:: Dataset records

One subsystem of EMBL GEMs Alteribacillus iranensis DSM 23995, a genome-scale metabolic model of Alteribacillus iranensis DSM 23995: 4 reactions.
The model file names no subsystems; reactions are grouped by the subsystem or pathway that their identifiers have in BiGG, VMH, KEGG or MetaCyc.

reaction | equation | compartment | EC | gene rule | PMID
FAO10 | ATP + 9 CoA + 7 FAD + 8 H2O + 8 NAD+ + Octadecenoate (n-C18:1) => 9 Acetyl-CoA + AMP + 7 FADH2 + 8 H+ + 8 NADH + Diphosphate | cytosol | - | - | -
Fatty acid synthase  n C80   lumped reaction | Acetyl-CoA + 8 H+ + 3 Malonyl-CoA + 6 NADPH => 3 CO2 + 4 CoA + 2 H2O + 6 NADP+ + Octanoate (n-C8:0) | cytosol | 2.3.1.85 | - | -
Fatty acid synthase  n C161 | 4 H+ + Malonyl-CoA + 3 NADPH + O2 + Tetradecanoate (n-C14:0) => CO2 + CoA + 3 H2O + Hexadecenoate (n-C16:1) + 3 NADP+ | cytosol | - | - | -
FAS200 | 3 H+ + Malonyl-CoA + 2 NADPH + Octadecanoate (n-C18:0) => CO2 + CoA + H2O + 2 NADP+ + Arachidic acid | cytosol | - | - | -

Subsystem: Fatty Acid Metabolism
A KEGG organism pathway
Organism: Bremerella volcania (Prokaryotes > Bacteria > Planctomycetota > Bremerella)

[Reactions]
- 1-Hydroxymethylnaphthalene => 1-Naphthaldehyde. 1-Hydroxymethylnaphthalene + NAD+ <=> 1-Naphthaldehyde + NADH + H+ (R06917, EC 1.1.1.1). Catalysed by alcohol dehydrogenase, propanol-preferring: adh_1 (Pan97_16340), adh_2 (Pan97_28420).
- (2-Naphthyl)methanol => 2-Naphthaldehyde. (2-Naphthyl)methanol + NAD+ <=> 2-Naphthaldehyde + NADH + H+ (R06927, EC 1.1.1.1). Catalysed by alcohol dehydrogenase, propanol-preferring: adh_1, adh_2.

This pathway is Naphthalene degradation - Bremerella volcania.
KEGG pathway bvo00626
Class: Metabolism > Xenobiotics biodegradation and metabolism
KBase model GCF_001022135.1: Butanoate metabolism
Organism: Phytobacter ursingii
4 reactions and 3 genes.
The model file names no subsystems; reactions are grouped by the subsystem or pathway that their identifiers have in BiGG, VMH, KEGG or MetaCyc.

1. (R,R)-Butane-2,3-diol:NAD+ oxidoreductase, EC 1.1.1.4
   NAD + BDOH <-> NADH + H+ + ACTN  (cytosol)
   Genes: AB182_RS13940

2. Acetoin:NAD+ oxidoreductase, EC 1.1.1.-, 1.1.1.304, 1.1.1.5
   NAD + ACTN <-> NADH + H+ + DTYL  (cytosol)
   Genes: AB182_RS13940

3. rxn02527, EC 1.1.1.-
   NADH + H+ + Butanal <-> NAD + n-Butanol  (cytosol)
   Genes: AB182_RS03310

4. Acetoacetate:CoA ligase (AMP-forming), EC 6.2.1.16
   ATP + CoA + Acetoacetate -> PPi + AMP + H+ + Acetoacetyl-CoA  (cytosol)
   Genes: AB182_RS15325

Genes: AB182_RS13940, AB182_RS03310, AB182_RS15325
33. Acyl-[acyl-carrier-protein] synthetase  (n-C16:0), EC 6.2.1.20
   Acyl carrier protein + ATP + Hexadecanoate (n-C16:0) -> AMP + Palmitoyl-ACP (n-C16:0ACP) + Diphosphate  (cytosol)

34. Acyl-[acyl-carrier-protein] synthetase  (n-C16:1)
   Acyl carrier protein + ATP + Hexadecenoate (n-C16:1) -> AMP + Cis-hexadec-9-enoyl-[acyl-carrier protein] (n-C16:1) + Diphosphate  (cytosol)

35. 3-oxoacyl-[acyl-carrier-protein] synthase (n-C18:1), EC 2.3.1.179
   H+ + Cis-hexadec-9-enoyl-[acyl-carrier protein] (n-C16:1) + Malonyl-[acyl-carrier protein] -> 3-oxo-cis-vacc-11-enoyl-[acyl-carrier protein] + Acyl carrier protein + CO2  (cytosol)
   Genes: WP_073270078.1

36. 3-oxoacyl-[acyl-carrier-protein] reductase (n-C18:1), EC 1.1.1.100
   3-oxo-cis-vacc-11-enoyl-[acyl-carrier protein] + H+ + NADPH -> (R)-3-hydroxy-cis-vacc-11-enoyl-[acyl-carrier protein] + NADP+  (cytosol)
   Genes: WP_073269417.1 or WP_073270077.1 or WP_084116744.1 or WP_084117040.1 or WP_084117262.1

37. 3-hydroxyacyl-[acyl-carrier-protein] dehydratase (n-C18:1), EC 4.2.1.61
   (R)-3-hydroxy-cis-vacc-11-enoyl-[acyl-carrier protein] -> H2O + Trans-3-cis-11-vacceoyl-[acyl-carrier protein]  (cytosol)
   Genes: WP_073270079.1

38. Enoyl-[acyl-carrier-protein] reductase (NADH) (n-C18:1), EC 1.3.1.9
   H+ + NADH + Trans-3-cis-11-vacceoyl-[acyl-carrier protein] -> NAD+ + Cis-octadec-11-enoyl-[acyl-carrier protein] (n-C18:1)  (cytosol)

39. Acyl-[acyl-carrier-protein] synthetase  (n-C18:1)
   Acyl carrier protein + ATP + Octadecenoate (n-C18:1) -> AMP + Cis-octadec-11-enoyl-[acyl-carrier protein] (n-C18:1) + Diphosphate  (cytosol)

40. Acyl-[acyl-carrier-protein] synthetase  (n-C18:0), EC 6.2.1.20
   Acyl carrier protein + ATP + Octadecanoate (n-C18:0) -> AMP + Octadecanoyl-ACP (n-C18:0ACP) + Diphosphate  (cytosol)

41. Acyl-[acyl-carrier-protein] synthetase  (n-C12:0), EC 6.2.1.
   Acyl carrier protein + ATP + Dodecanoate (n-C12:0) -> AMP + Dodecanoyl-ACP (n-C12:0ACP) + Diphosphate  (cytosol)

42. Trans-2-decenoyl-ACP isomerase
   Trans-Dec-2-enoyl-[acyl-carrier protein] <-> Cis-dec-3-enoyl-[acyl-carrier protein] (n-C10:1)  (cytosol)

43. 3-oxoacyl-[acyl-carrier-protein] synthase (n-C12:1), EC 2.3.1.41
   Cis-dec-3-enoyl-[acyl-carrier protein] (n-C10:1) + H+ + Malonyl-[acyl-carrier protein] -> 3-oxo-cis-dodec-5-enoyl-[acyl-carrier protein] + Acyl carrier protein + CO2  (cytosol)
   Genes: WP_073270078.1

44. 3-oxoacyl-[acyl-carrier-protein] reductase (n-C12:1), EC 1.1.1.100
   3-oxo-cis-dodec-5-enoyl-[acyl-carrier protein] + H+ + NADPH -> (R)-3-hydroxy-cis-dodec-5-enoyl-[acyl-carrier protein] + NADP+  (cytosol)
   Genes: WP_073269417.1 or WP_073270077.1 or WP_084116744.1 or WP_084117040.1 or WP_084117262.1

45. 3-hydroxyacyl-[acyl-carrier-protein] dehydratase (n-C12:1), EC 4.2.1.61
   (R)-3-hydroxy-cis-dodec-5-enoyl-[acyl-carrier protein] -> H2O + Trans-3-cis-5-dodecenoyl-[acyl-carrier protein]  (cytosol)
   Genes: WP_073270079.1

46. Enoyl-[acyl-carrier-protein] reductase (NADH) (n-C12:1), EC 1.3.1.9
   H+ + NADH + Trans-3-cis-5-dodecenoyl-[acyl-carrier protein] -> Cis-dodec-5-enoyl-[acyl-carrier protein] (n-C12:1) + NAD+  (cytosol)

47. 3-oxoacyl-[acyl-carrier-protein] synthase (n-C14:1), EC 2.3.1.41
   Cis-dodec-5-enoyl-[acyl-carrier protein] (n-C12:1) + H+ + Malonyl-[acyl-carrier protein] -> 3-oxo-cis-myristol-7-eoyl-[acyl-carrier protein] + Acyl carrier protein + CO2  (cytosol)
   Genes: WP_073270078.1

48. 3-oxoacyl-[acyl-carrier-protein] reductase (n-C14:1), EC 1.1.1.100
   3-oxo-cis-myristol-7-eoyl-[acyl-carrier protein] + H+ + NADPH -> (R)-3-hydroxy-cis-myristol-7-eoyl-[acyl-carrier protein] + NADP+  (cytosol)
   Genes: WP_073269417.1 or WP_073270077.1 or WP_084116744.1 or WP_084117040.1 or WP_084117262.1

49. 3-hydroxyacyl-[acyl-carrier-protein] dehydratase (n-C14:1), EC 4.2.1.61
   (R)-3-hydroxy-cis-myristol-7-eoyl-[acyl-carrier protein] -> H2O + Trans-3-cis-7-myristoleoyl-[acyl-carrier protein]  (cytosol)
   Genes: WP_073270079.1

50. Enoyl-[acyl-carrier-protein] reductase (NADH) (n-C14:1), EC 1.3.1.9
   H+ + NADH + Trans-3-cis-7-myristoleoyl-[acyl-carrier protein] -> NAD+ + Cis-tetradec-7-enoyl-[acyl-carrier protein] (n-C14:1)  (cytosol)

51. 3-oxoacyl-[acyl-carrier-protein] synthase (n-C16:1), EC 2.3.1.41
   H+ + Malonyl-[acyl-carrier protein] + Cis-tetradec-7-enoyl-[acyl-carrier protein] (n-C14:1) -> 3-oxo-cis-palm-9-eoyl-[acyl-carrier protein] + Acyl carrier protein + CO2  (cytosol)
   Genes: WP_073270078.1

52. 3-oxoacyl-[acyl-carrier-protein] reductase (n-C16:1), EC 1.1.1.100
   3-oxo-cis-palm-9-eoyl-[acyl-carrier protein] + H+ + NADPH -> (R)-3-hydroxy-cis-palm-9-eoyl-[acyl-carrier protein] + NADP+  (cytosol)
   Genes: WP_073269417.1 or WP_073270077.1 or WP_084116744.1 or WP_084117040.1 or WP_084117262.1

53. 3-hydroxyacyl-[acyl-carrier-protein] dehydratase (n-C16:1), EC 4.2.1.61
   (R)-3-hydroxy-cis-palm-9-eoyl-[acyl-carrier protein] -> H2O + Trans-3-cis-9-palmitoleoyl-[acyl-carrier protein]  (cytosol)
   Genes: WP_073270079.1
Name of this pathway: Protein processing in endoplasmic reticulum - Cyprinodon variegatus (sheepshead minnow)
KEGG pathway cvg04141
Class: Genetic Information Processing > Folding, sorting and degradation

The endoplasmic reticulum (ER) is a subcellular organelle where proteins are folded with the help of lumenal chaperones. Newly synthesized peptides enter the ER via the sec61 pore and are glycosylated. Correctly folded proteins are packaged into transport vesicles that shuttle them to the Golgi complex. Misfolded proteins are retained within the ER lumen in complex with molecular chaperones. Proteins that are terminally misfolded bind to BiP and are directed toward degradation through the proteasome in a process called ER-associated degradation (ERAD). Accumulation of misfolded proteins in the ER causes ER stress and activates a signaling pathway called the unfolded protein response (UPR). In certain severe situations, however, the protective mechanisms activated by the UPR are not sufficient to restore normal ER function and cells die by apoptosis.

Related pathways:
N-Glycan biosynthesis; Proteasome; Protein export; Apoptosis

::::

Isolate each line of the listing above that includes "propanol". Copy it.

*Written response*
- 1-Hydroxymethylnaphthalene => 1-Naphthaldehyde. 1-Hydroxymethylnaphthalene + NAD+ <=> 1-Naphthaldehyde + NADH + H+ (R06917, EC 1.1.1.1). Catalysed by alcohol dehydrogenase, propanol-preferring: adh_1 (Pan97_16340), adh_2 (Pan97_28420).
- (2-Naphthyl)methanol => 2-Naphthaldehyde. (2-Naphthyl)methanol + NAD+ <=> 2-Naphthaldehyde + NADH + H+ (R06927, EC 1.1.1.1). Catalysed by alcohol dehydrogenase, propanol-preferring: adh_1, adh_2.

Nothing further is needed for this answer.